Organism: Xenopus laevis
Source: Alliance of Genome Resources disease annotations
Evidence codes: IEA electronic annotation

Associated genes (2):
- twist1.S (twist family bHLH transcription factor 1 S homeolog): implicated via orthology, IEA based on TWIST1 (Hsa)
- twist1.L (twist family bHLH transcription factor 1 L homeolog): implicated via orthology, IEA based on TWIST1 (Hsa)

Disease: Sweeney-Cox syndrome
A syndrome that is characterized by striking facial dysostosis, including hypertelorism, deficiencies of the eyelids and facial bones, cleft palate/velopharyngeal insufficiency, and low-set cupped ears and has material basis in heterozygous mutation in the TWIST1 gene on chromosome 7p21.
Identifier: DOID:0080538
Synonyms: SWCOS
Parent terms: is a autosomal dominant disease; is a syndrome; is a Craniofacial Abnormalities
Compound: PD193153
Species: Homo sapiens
Database: Probes & Drugs

Targets (5):
- OTUB-1: inhibitor; covalent
- REP: inhibitor; covalent
- USP7 (ubiquitin specific peptidase 7): inhibitor; covalent
- USP21 (ubiquitin specific peptidase 21): inhibitor; covalent
- YUH1: inhibitor; covalent
Compounds and their targets, Probes & Drugs
Organism: Homo sapiens

PD178254: PIN1 (biochemical pActivity 4.77)
β-Elemonic acid: PIN1 (biochemical pActivity 4.88)
PD178256: PIN1 (biochemical pActivity 4.89)
PD178286: PIN1 (biochemical pActivity 5.01)
LY266500: PIN1 (biochemical pActivity 5.21); KAT2B (biochemical pActivity 5.38)
PD178252: PIN1 (biochemical pActivity 5.55)
PD178323: PIN1 (biochemical pActivity 5.75)
Ac-Phe-Thr(PO3H2)-Pip-Nal-Gln-NH2: PIN1 (biochemical pActivity 6.26)
PD135996: PIN1 (biochemical pActivity 6.53); MGMT (covalent)
Ac-Bth-Thr(PO3H2)-Pip-Nal-Gln-NH2: PIN1 (biochemical pActivity 6.59)
PD135995: PIN1 (biochemical pActivity 6.68); MGMT (covalent)
PIN1 inhibitor API-1: PIN1 (biochemical pActivity 6.98)
Ac-Phe-D-Thr(PO3H2)-Pip-Nal-Gln-NH2: PIN1 (biochemical pActivity 7.74)
PD170066: PIN1 (covalent)
PD170068: PIN1 (covalent)
PD225093: PIN1 (covalent)
PD170070: PIN1 (covalent; biochemical pActivity 5.15)
PD170072: PIN1 (covalent; biochemical pActivity 5.68)
PD225081: PIN1 (covalent; biochemical pActivity 5.88)
PD225091: PIN1 (covalent; biochemical pActivity 5.88)
PD225086: PIN1 (covalent; biochemical pActivity 5.97)
PD225083: PIN1 (covalent; biochemical pActivity 6.14)
KPT-6566: PIN1 (covalent; biochemical pActivity 6.2)
PD224840: PIN1 (covalent; biochemical pActivity 6.21)
PD225088: PIN1 (covalent; biochemical pActivity 6.25)
PD225089: PIN1 (covalent; biochemical pActivity 6.36)
PD225092: PIN1 (covalent; biochemical pActivity 6.42)
PD225090: PIN1 (covalent; biochemical pActivity 6.44)
PD135293: PIN1 (covalent; biochemical pActivity 6.53)
PD225084: PIN1 (covalent; biochemical pActivity 6.57)
PD225087: PIN1 (covalent; biochemical pActivity 6.59)
PD225085: PIN1 (covalent; biochemical pActivity 6.6)
PD225082: PIN1 (covalent; biochemical pActivity 7.17)
PID-34: PIN1 (degrader)
PD005831: PIN1 (inhibitor)
Beta-(2-Naphthyl)-Alanine: PIN1 (inhibitor); F2 (inhibitor)
compound 20 [PMID: 25091930]: PIN1 (inhibitor; biochemical pActivity 6.71)
AG-17724: PIN1 (inhibitor; biochemical pActivity 7.1)
PIN1-3: PIN1 (inhibitor; biochemical pActivity 7.22)
BJP-06-005-3: PIN1 (inhibitor; biochemical pActivity 7.82)
Set: Lymphocytic colitis
Species: Homo sapiens
Database: Enrichr library Rare Diseases AutoRIF Gene Lists
Set type: genes associated with a disease
Resource: https://amp.pharm.mssm.edu/geneshot/

Genes (161):
CD40, IL13, CCL11, MMP9, MAGI2, CXCR4, CXCL10, CD68, CD1D, IRF8, CD5, AANAT, CD4, CIC, SLAMF6, PTPN22, BNIP3, GDA, TJP1, IFIH1, CD1A, TRAF3, IFIT2, STH, STAR,
IFI35, IRF2BP1, CX3CL1, CTNNB1, IRF2BP2, HRC, IL15, NNT, TP53, PALM, IRF7, CCR4, GAST, CD79B, CD3E, MKI67, CCL4, OCLN, CCL22, IFRD2, EPX, MAGI3, POR, HP, CCL3,
CCN2, BCR, CXCL5, IL2, CCL5, KRT7, LTB, CD84, F11R, PRKN, ASMT, APC, IL10, PARD3, IRF9, STAT5A, KRAS, RAN, MALL, CCL2, SYK, SGK1, TPH1, CX3CR1, PYY,
CD19, IL4, CEACAM5, FOXP3, TLR5, MED1, CRP, IFI30, ADO, NOS3, CD79A, GAN, MLH1, CXCL11, HLA-B, CXCR1, CCL7, XIAP, MSC, CXCL9, CD14, IL37, IRF1, CXCR2, STAT5B,
MAP2K1, TBX21, MIP, IFIT3, IRAK2, CLDN1, CXCL12, HLA-DQB1, CXCL8, TPM3, TIA1, FCAR, MARCO, NOS2, GATA3, FTCD, REN, EGFR, OMG, IRF4, TNF, MPO, PTS, CXCL2, RORC,
CFP, PDCD1, PIK3CD, CTLA4, CCR2, IRAK3, ITCH, PCNA, CCR3, IFI44, CHAT, HLA-A, IFIT1, SH2D1A, PTEN, MUC2, SLAMF1, CCL20, PMS2, MAP2K2, ACD, TG, TPO, IRF2, NOD2,
STAT3, UNG, IFRD1, MAGI1, IL17C, MCC, KIT, PTGS2, ATM, CD2, CGA
# regulation of aerobic respiration

Organism: Rattus norvegicus
Source: Gene Ontology annotations
Aspect: biological process
Evidence codes: IEA electronic annotation; IMP mutant phenotype; ISO sequence orthology

Any process that modulates the frequency, rate or extent of aerobic respiration.

Genes annotated directly (3):
- Akt1 (AKT serine/threonine kinase 1): involved in, IMP PMID:24601882
- Arl2 (ARF like GTPase 2): involved in, ISO
- Shmt2 (serine hydroxymethyltransferase 2): involved in, ISO

Genes annotated directly: involved in, IEA; ISO (6):
- Actn3 (actinin alpha 3)
- Cbfa2t3 (CBFA2/RUNX1 partner transcriptional co-repressor 3)
- Ide (insulin degrading enzyme)
- Nop53 (NOP53 ribosome biogenesis factor)
- Trpv4 (transient receptor potential cation channel, subfamily V, member 4)
- Vcp (valosin-containing protein)

Further genes annotated to more specific terms (27):
- Pink1 (PTEN induced kinase 1)
- Sirt3 (sirtuin 3)
- Park7 (Parkinsonism associated deglycase)
- Slc25a23 (solute carrier family 25 member 23)
- Iscu (iron-sulfur cluster assembly enzyme)
- Abcd1 (ATP binding cassette subfamily D member 1)
- Tnf (tumor necrosis factor)
- Atp7a (ATPase copper transporting alpha)
- Fmc1 (formation of mitochondrial complex V assembly factor 1)
- Rhoa (ras homolog family member A)
- Myog (myogenin)
- Coxfa4l2 (cytochrome c oxidase hypoxia associated subunit FA4L2)
- Ppif (peptidylprolyl isomerase F)
- Mlxipl (MLX interacting protein-like)
- Macroh2a1 (macroH2A.1 histone)
- Slc25a33 (solute carrier family 25 member 33)
- Nupr1 (nuclear protein 1, transcriptional regulator)
- Mir210 (microRNA 210)
- Pde2a (phosphodiesterase 2A)
- Apoc3 (apolipoprotein C3)
- Myc (MYC proto-oncogene, bHLH transcription factor)
- Ak4 (adenylate kinase 4)
- Tefm (transcription elongation factor, mitochondrial)
- Tmem135 (transmembrane protein 135)
- Uqcc2 (ubiquinol-cytochrome c reductase complex assembly factor 2)
- Etfrf1 (electron transfer flavoprotein regulatory factor 1)
- Dnajc15 (DnaJ heat shock protein family (Hsp40) member C15)

Identifier: GO:1903715
Parent terms: is a regulation of cellular respiration
Regulates: regulates aerobic respiration
Child terms with annotated genes: regulation of oxidative phosphorylation (28); regulation of mitochondrial electron transport, NADH to ubiquinone (7)
Curated Gene Ontology annotations of one organism
Evidence codes: ISS sequence or structural similarity

calcium ion homeostasis (biological process, GO:0055074)
- J7HAP5 (Growth hormone protein): involved in, ISS

hyperosmotic salinity response (biological process, GO:0042538)
- J7HAP5: involved in, ISS

magnesium ion homeostasis (biological process, GO:0010960)
- J7HAP5: involved in, ISS

positive regulation of phagocytosis (biological process, GO:0050766)
- J7HAP5: involved in, ISS

positive regulation of superoxide anion generation (biological process, GO:0032930)
- J7HAP5: involved in, ISS

regulation of immunoglobulin production (biological process, GO:0002637)
- J7HAP5: involved in, ISS

sodium ion homeostasis (biological process, GO:0055078)
- J7HAP5: involved in, ISS

Organism: Salmo trutta fario
DNDI1417132
Homo sapiens, DGIdb

Targets (6):
- AGTR1 (angiotensin II receptor type 1): DTC
- OPRK1 (opioid receptor kappa 1): DTC
- MDM2 (MDM2 proto-oncogene): DTC
- HIF1A (hypoxia inducible factor 1 subunit alpha): DTC
- NFE2L2 (NFE2 like bZIP transcription factor 2): DTC
- ATAD5 (ATPase family AAA domain containing 5): DTC
Pak2, Pak4, Palb2, Pald1, Palmd, Pals1, Pam, Pan2, Pan3, Pank1, Pank2, Pank3, Paox, Paqr3, Paqr6, Paqr7, Paqr8, Pard3, Pard6b, Parg, Parm1, Parp3, Parp6, Parpbp, Pars2,
Pask, Patz1, Paxbp1, Pbk, Pbld1, Pbld2, Pbrm1, Pbx1, Pbx2, Pbx3, Pcbd2, Pcbp1, Pcbp3, Pcca, Pcdh10, Pcdh17, Pcdhga12, Pced1a, Pcgf3, Pcid2, Pcif1, Pck1, Pcmt1, Pcmtd1, Pcna,
Pcnp, Pcnt, Pcnx4, Pcp2, Pcp4l1, Pcsk4, Pcsk5, Pcsk7, Pctp, Pcx, Pcyox1l, Pcyt2, Pdap1, Pdcd10, Pdcd11, Pdcd2l, Pdcl3, Pde12, Pde1b, Pde2a, Pde3b, Pde4a, Pde4b, Pde4c, Pde4dip,
Pde6d, Pde7a, Pde8a, Pdgfa, Pdha1, Pdhb, Pdia2, Pdia5, Pdia6, Pdik1l, Pdk1, Pdk2, Pdk4, Pdlim5, Pdp1, Pdp2, Pdpk1, Pds5b, Pdss1, Pdss2, Pdxp, Pdzd2, Peak1, Pebp1, Pecr,
Peds1, Pemt, Penk, Per1, Per2, Pes1, Pet100, Pex1, Pex11b, Pex11g, Pex12, Pex13, Pex16, Pex19, Pex3, Pex6, Pfas, Pfdn4, Pfkfb2, Pfn1, Pfn4, Pgam1, Pgap2, Pgap6, Pgbd5,
Pgghg, Pgk1, Pgm2, Pgp, Pgrmc2, Phactr1, Phactr2, Phb1, Phb2, Phc2, Pheta1, Phf1, Phf12, Phf20, Phf20l1, Phf21a, Phf21b, Phf3, Phf5a, Phf7, Phf8, Phip, Phkg2, Phlda1, Phlpp1,
Phpt1, Phtf2, Phyh, Phyhd1, Phykpl, Pi4ka, Pi4kb, Pianp, Pias1, Pias3, Pidd1, Pierce2, Piga, Pigb, Pigf, Pigg, Pigm, Pign, Pigo, Pigp, Pigq, Pigs, Pigt, Pigx, Pih1d2,
Pik3ca, Pik3ip1, Pik3r1, Pik3r2, Pik3r3, Pik3r4, Pikfyve, Pim3, Pin1, Pin4, Pinlyp, Pip4k2b, Pip4k2c, Pip5k1a, Pip5k1c, Pipox, Pisd, Pitpna, Pitpnb, Pitrm1, Pitx2, Pitx3, Pja1, Pjvk, Pkd1,
Pkig, Pkm, Pkmyt1, Pkn2, Pknox1, Pkp4, Pla2g15, Pla2g2c, Pla2g6, Plaa, Plac8, Plag1, Plagl2, Plcb1, Plcg1, Plcl1, Pld1, Pld2, Pld3, Plec, Plekha3, Plekha8, Plekhb1, Plekhb2, Plekhf1,
Plekhf2, Plekhg2, Plekhg6, Plekhh3, Plekhm3, Plekho2, Plgrkt, Plin3, Plin5, Plk1, Plk2, Plk3, Plod3, Plpp1, Plpp3, Plppr2, Plppr3, Plrg1, Plscr1, Plscr3, Plxdc2, Plxna2, Plxnd1, Pm20d1, Pmepa1,
Pmm2, Pmpca, Pms1, Pms2, Pnisr, Pnkd, Pnn, Pno1, Pnpla2, Pnpla7, Pnpla8, Pnpo, Pnrc1, Poc1a, Poc5, Pofut1, Pofut2, Poglut2, Pogz, Pola1, Pola2, Polb, Pold2, Pold3, Poldip2,
Poldip3, Pole, Pole3, Pole4, Polh, Poli, Polk, Polq, Polr1a, Polr1c, Polr1d, Polr1g, Polr2a, Polr2b, Polr2e, Polr2g, Polr2h, Polr2i, Polr2j, Polr2l, Polr3a, Polr3b, Polr3d, Polr3e, Polr3f,
Polr3g, Polr3h, Polr3k, Pomk, Pomp, Pomt1, Pop5, Pop7, Por, Pou5f1, Ppa2, Ppan, Ppara, Ppat, Ppcdc, Ppdpf, Ppfia1, Ppfia3, Ppfibp1, Pphln1, Ppia, Ppib, Ppie, Ppif, Ppih,
Ppil4, Ppip5k1, Ppip5k2, Ppm1a, Ppm1b, Ppm1d, Ppm1g, Ppm1k, Ppm1l, Ppme1, Ppox, Ppp1cb, Ppp1cc, Ppp1r10, Ppp1r11, Ppp1r12b, Ppp1r12c, Ppp1r13l, Ppp1r15b, Ppp1r16a, Ppp1r1b, Ppp1r2, Ppp1r21, Ppp1r35, Ppp1r37,
Ppp1r3b, Ppp1r3c, Ppp1r3f, Ppp1r7, Ppp1r9b, Ppp2ca, Ppp2r1a, Ppp2r2b, Ppp2r3a, Ppp2r3c, Ppp2r5b, Ppp2r5d, Ppp2r5e, Ppp3ca, Ppp3cb, Ppp3r1, Ppp4c, Ppp4r1, Ppp4r3a, Ppp4r3b, Ppp4r4, Ppp6c, Ppp6r1, Ppp6r3, Pprc1,
Ppwd1, Pradc1, Prc1, Prcc, Prcd, Prdm1, Prdm10, Prdm11, Prdm15, Prdm4, Prdm9, Prdx1, Prdx2, Prdx6, Preb, Prep, Prex1, Prex2, Prickle1, Prickle4, Prim2, Prkaa2, Prkaca, Prkag2, Prkar1b,
Prkca, Prkcb, Prkce, Prkch, Prkcz, Prkd2, Prkdc, Prkra, Prkrip1, Prmt2, Prmt5, Prmt6, Prmt7, Proc, Prorp, Proser1, Proser2, Proser3, Proz, Prpf3, Prpf31, Prpf38a, Prpf4, Prpf40a, Prpf40b,
Prpf4b, Prpf8, Prps1, Prr12, Prr13, Prr14l, Prrc1, Prrg2, Prrt3, Prss36, Prtn3, Prxl2a, Psapl1, Psd3, Psen2, Psenen, Psip1, Psma1, Psma2, Psma6, Psma7, Psmb1, Psmb2, Psmb3, Psmb4,
Psmc1, Psmc2, Psmc3ip, Psmc4, Psmc6, Psmd12, Psmd13, Psmd2, Psmd4, Psmd5, Psmd6, Psmd9, Psme1, Psme2, Psme3ip1, Psmf1, Psmg3, Psph, Ptbp1, Ptbp3, Ptcd1, Ptcd2, Ptcd3, Ptch1, Ptdss2,
Pten, Ptges, Ptges2, Ptges3, Ptgfr, Ptgr2, Ptk2b, Ptma, Ptms, Ptov1, Ptpn1, Ptpn12, Ptpn13, Ptpn18, Ptpn2, Ptpn21, Ptpn3, Ptpn4, Ptpn5, Ptpn6, Ptprb, Ptprg, Ptprk, Ptprn, Ptprs,
Organism: Xenopus tropicalis
Source: Alliance of Genome Resources curated wild-type expression

Genes expressed here (10):
- osr2 (odd-skipped related transcription factor 2): (NF stage 42, RNA in situ) PMID:22791896; (NF stage 28, RNA in situ) PMID:22791896; 1 more
- nkx2-1 (NK2 homeobox 1): (NF stage 37 and 38, RNA in situ) PMID:30337486
- fosl2 (FOS-like antigen 2): (NF stage 33 and 34, RNA in situ) PMID:31121318; (NF stage 37 and 38, RNA in situ) PMID:31121318
- npnt (nephronectin): (NF stage 39, RNA in situ) PMID:20977901
- akr1d1 (aldo-keto reductase family 1, member D1): (NF stage 46, RNA in situ) PMID:27373510
- fgfr1 (fibroblast growth factor receptor 1): (NF stage 42, RNA in situ) PMID:25156440
- wnt9a (wingless-type MMTV integration site family member 9A): (NF stage 40, RNA in situ) PMID:17436276; (NF stage 37 and 38, RNA in situ) PMID:17436276
- osr1 (odd-skipped related transcription factor 1): (NF stage 28, RNA in situ) PMID:22791896; (NF stage 33 and 34, RNA in situ) PMID:22791896; 2 more
- sulf2 (sulfatase 2): (NF stage 40, RNA in situ) PMID:20206618
- sftpc (surfactant, pulmonary-associated protein C): (NF stage 37 and 38 to 42, RNA in situ) PMID:22791896; (NF stage 42, RNA in situ) PMID:21215266; 1 more

Structure: respiratory system
Functional system which consists of structures involved in respiration (breathing).
Identifier: XAO:0000117
Parent terms: is a anatomical system
# Early Phase of HIV Life Cycle

Organism: Homo sapiens
Source: miEAA, miRPathDB Reactome mature

microRNAs (4):
- hsa-miR-100-5p
- hsa-miR-324-3p
- hsa-miR-651-3p
- hsa-miR-7978
# TP53 (tumor protein p53) (part 4 of 11)

Organism: Homo sapiens
Source: GTRD 20.06
Method: at least one ChIP-seq meta-cluster of the factor in the promoter, -1000 to +100 bp from the transcription start site

Bound genes, continued:
CHRNA6, RPUSD3, PSMB2, EEF1A1P45, ENSG00000273712, SPIB, RMI1, LINC00316, ENSG00000227862, FAM193B, MORC4, UFSP2, ENSG00000234832, LRRC1, ENSG00000279378, TIRAP-AS1, PSMG1, PBX2, MYO5B, PSMC3IP, NME7, CENPC, ENSG00000238018, ENSG00000253913, IL27RA,
CDK5RAP3, ZNF317, UBE2QL1, ATXN7L3, PLEKHM1, ENSG00000267375, ENSG00000228700, ENSG00000279641, AL137071.1, ENSG00000272989, ENSG00000259064, PARPBP, IDH3B, ZNF764, PRR12, RPL7P50, FUT4, LINC01210, ZNF551, SLC16A6, KIF17, WHSC1L2P, ENSG00000228141, AC115618.2, ENSG00000120709,
ENSG00000220666, ENSG00000277324, ENSG00000241146, EIF4EBP1, COL19A1, ENSG00000279164, C10orf88, TG, PINX1, ENSG00000242444, PURPL, LINC02569, CEP128, ENSG00000282206, C22orf46P, MGAM, USP46, ABLIM3, PPIL1, MED9, CUTA, AC007610.2, DNTTIP2, RNU6-682P, ENSG00000223429,
H2AC21, MRPL28, TSPY26P, LOC105372107, NEB, LINC00445, HAUS7, ADCK5, CEP83, ERCC4, MRPS24, C14orf132, AC011773.1, ZNRD2, GAL3ST3, NGEF, MIR4522, LRRC14, CFAP161, SAMD11, AGPAT4, RPL21P61, ENSG00000237402, LINC02761, ZNF75A,
XDH, AC005632.3, CACNG7, BICRA, CCM2L, GAS2, ONECUT1, ENSG00000269755, ARHGAP26, AC027237.4, SNORD114-9, ISG20, CCDC86, OR4K2, ZNF365, ENSG00000274915, ARAP1-AS2, OR7E85BP, GTF2E1, RNU6-831P, GPBP1L1, QKI, KASH5, ICMT-DT, IFRD1,
H2AC6, PIK3C2G, RN7SL580P, CHAC2, DNAH17, OLFM3, RPLP2, INHA, RNU6-612P, FMNL2, LINC02028, RAB40C, ENSG00000273537, RPA2, FUT5, GCC2, SNORA17A, LINC02210-CRHR1, SCUBE3, AC025822.2, DUSP26, RNU4ATAC12P, MAN1B1-DT, TMX1, GJA9,
ENSG00000228918, SNORA38, LOC100419977, EGR1, STK24, NAXD, PCDH10-DT, H1-4, RPL32P18, ENTPD8, RN7SL738P, KISS1R, IGHV4-34, SLC25A16, XPNPEP1, RN7SL513P, ENSG00000231265, CATSPER4, SOX14, PSG4, LUC7L2, PLA2G6, LOC124900559, ENSG00000265257, TTC21B,
CCDC163, S1PR2, AP001266.1, LOC100505942, FBXO4, ENSG00000274874, GMDS, ENSG00000257539, AL136131.3, GDPGP1, TAFA3, LINC02014, RHCE, P2RX6, ENSG00000236773, ZNF735, SYPL1P1, ENSG00000228624, RAB15, PCYT2, RNU7-186P, KRTAP8-1, IGFBP3, AP001599.1, FMO9P,
AL391069.3, MRPS18B, AC092071.1, AC112236.2, SMIM29, ENSG00000198618, RN7SKP260, LOC100420403, ENSG00000263050, MIR4510, OXTR, SLC25A25, ENSG00000257723, MIR6076, RPL21P125, AC006487.2, PORCN, ABCC1, FAM124A, ENSG00000255835, AC026770.1, COPE, PLOD1, NEURL4, XPO7,
ENSG00000270330, ADGRV1, RPS17P7, CTTN, OR56B1, NHS, ATXN7L3B, ENSG00000270067, AMPD2, CBL, TFB1M, NOL4L, RN7SL838P, CENPS-CORT, GRIN2D, SDR42E1, AC244453.3, SNORD2, HCK, CKAP2-DT, ENSG00000247735, WIZ, GOLGA5, CABYR, LSM11,
ENSG00000254106, ZNRF2, TCF24, ENSG00000259320, IGKV2D-40, ARHGAP45, ENSG00000224723, WDFY3, BRSK2, ENSG00000214975, ENSG00000261220, PTPN9, TDRD5, SPAM1, RPS27A, ADCY4, ENSG00000259130, MAP3K2, LRP4-AS1, AC064874.1, AOC4P, PRRC1, INAVA, GALNT17, WDR93,
ZCCHC8, HBP1, CREB3, PGAM5, ZSCAN9, LZTS3, ENSG00000258665, RPP14, WDR91, GAD2, LOC124900521, AC090948.2, SOS2, IGF2BP2-AS1, MSL2, CANT1, GGA1, LOC651644, RN7SL807P, TRAPPC12, AP001893.1, B3GNT9, RPSAP31, LOC105377858, MBLAC2,
# Gramd1a

Organism: Mus musculus
Source: miEAA, miRTarBase mature

microRNAs (2):
- mmu-miR-301b-3p
- mmu-miR-17-5p
Cancer immunotherapy by CTLA4 blockade
Homo sapiens, miEAA, miRPathDB WikiPathways mature

microRNAs (3):
hsa-miR-125b-5p, hsa-miR-126-3p, hsa-miR-8081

_Exercise details_
Go through the listing above and copy each line where the string "ubiquitin" appears.

_Solution to the exercise_
- USP7 (ubiquitin specific peptidase 7): inhibitor; covalent
- USP21 (ubiquitin specific peptidase 21): inhibitor; covalent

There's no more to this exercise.